There are so many reasons why this is improbable that it is hard to know where to begin.
Let's ease into it gently.
The song opens with a driving anthemic beat and classic Young guitar riff that would suit a big arena spectacle, getting the baying masses' adrenalin pumping.
So far, so good.
The opening lines "There's colours on the street, red, white and blue." Good, good... sort of patriotic at face value.
But that must have been where the rally organisers (who's in charge of music?) left it, because the following lines are "there's a warning sign on the road ahead, there's a lot of people saying we'd be better off dead."
Given more that a thousand people a day are dying of coronavirus in the US that seems a weirdly inappropriate choice of song, don't you think?
Maybe Trump relates to the following lines: "Don't feel like Satan, but I am to them, so I try to forget it anyway I can."

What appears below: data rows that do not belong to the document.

NtrC regulon
Delftia acidovorans SPH-1, RegPrecise 3

Biological process: Nitrogen assimilation
Effector: Phosphorylated NtrB, signal histidine kinase
Regulator family: Fis
Regulator locus tag: Daci_4999
Regulog: NtrC - Comamonadaceae
Regulator type: Transcription factor
Regulation mode: activator (repressor)
Size: 14 genes in 4 operons
Method: comparative genomics reconstruction; positions are relative to the first gene's start codon

Regulated operons:
Operon glnA-ntrZ-ntrB-ntrC
  Sites: TGCACTCATTTGGTGCA at -286 (score 5.8); TGCACCGATTTGGTGAA at -214 (score 5.6); TGCACTCAATGGATGCA at -84 (score 4.7)
  glnA (Daci_5002): Glutamine synthetase type I (EC 6.3.1.2)
  ntrZ (Daci_5001): Conserved hypothetical signal peptide protein
  ntrB (Daci_5000): putative nitrogen regulation protein NR(II)
  ntrC (Daci_4999): Nitrogen regulation protein NR(I), Fis family
Operon nasD-nasA-ybiB-cysG
  Site: CGCACCGCTTTGATGCA at -252 (score 4.6)
  nasD (Daci_2371): Nitrite reductase, large subunit (EC 1.7.1.4)
  nasA (Daci_2370): Assimilatory nitrate reductase, large subunit (EC:1.7.99.4)
  ybiB (Daci_2369): Conserved hypothetical protein
  cysG (Daci_2368): Uroporphyrinogen-III methyltransferase (EC 2.1.1.107)
Operon nrtA-nrtB-nrtC
  Site: AGCACCGACTTGGTGCC at -277 (score 4.9)
  nrtA (Daci_2377): Nitrate ABC transporter, substrate-binding component
  nrtB (Daci_2376): Nitrate ABC transporter, permease component
  nrtC (Daci_2375): Nitrate ABC transporter, ATP-binding component
Operon CHP02001-glnK-amtB
  Sites: TGCACTATCTTGGTGCA at -208 (score 5.4); TGCACAAAGCCGGTGCA at -136 (score 4.7)
  CHP02001 (Daci_0301): Conserved hypothetical protein CHP02001
  glnK (Daci_0302): Nitrogen regulatory protein P-II
  amtB (Daci_0303): Ammonium transporter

By verse two, Young is relating the all-American feel-good story about a woman dumping her child in a garbage can. "There's one more kid that will never go to school, never get to fall in love, never get to be cool."
Did someone need to point out to somebody that the refrain of this song, "Rockin' in the free world" is actually... wait for it... "ironic".
Could someone have tapped somebody on the shoulder and said, "Actually Jarred, don't want to make too big a deal of this, but this song is totally a blistering indictment of the failures of American society and the myth of the American dream."
"Hey, don't worry about it Ivanka, the people love it. Look at them all stamping their feet."
Is the choice of Young's attack on American life a metaphor for the crisis America is now facing?
Is the US, which has to its credit a great legacy of rigorous self-examination, now being consumed by only a superficial understanding of what lies before it?
Is its leadership so obtuse it is able to celebrate Young's coruscating damnation as a Yankee-doodle-dandy patriotism?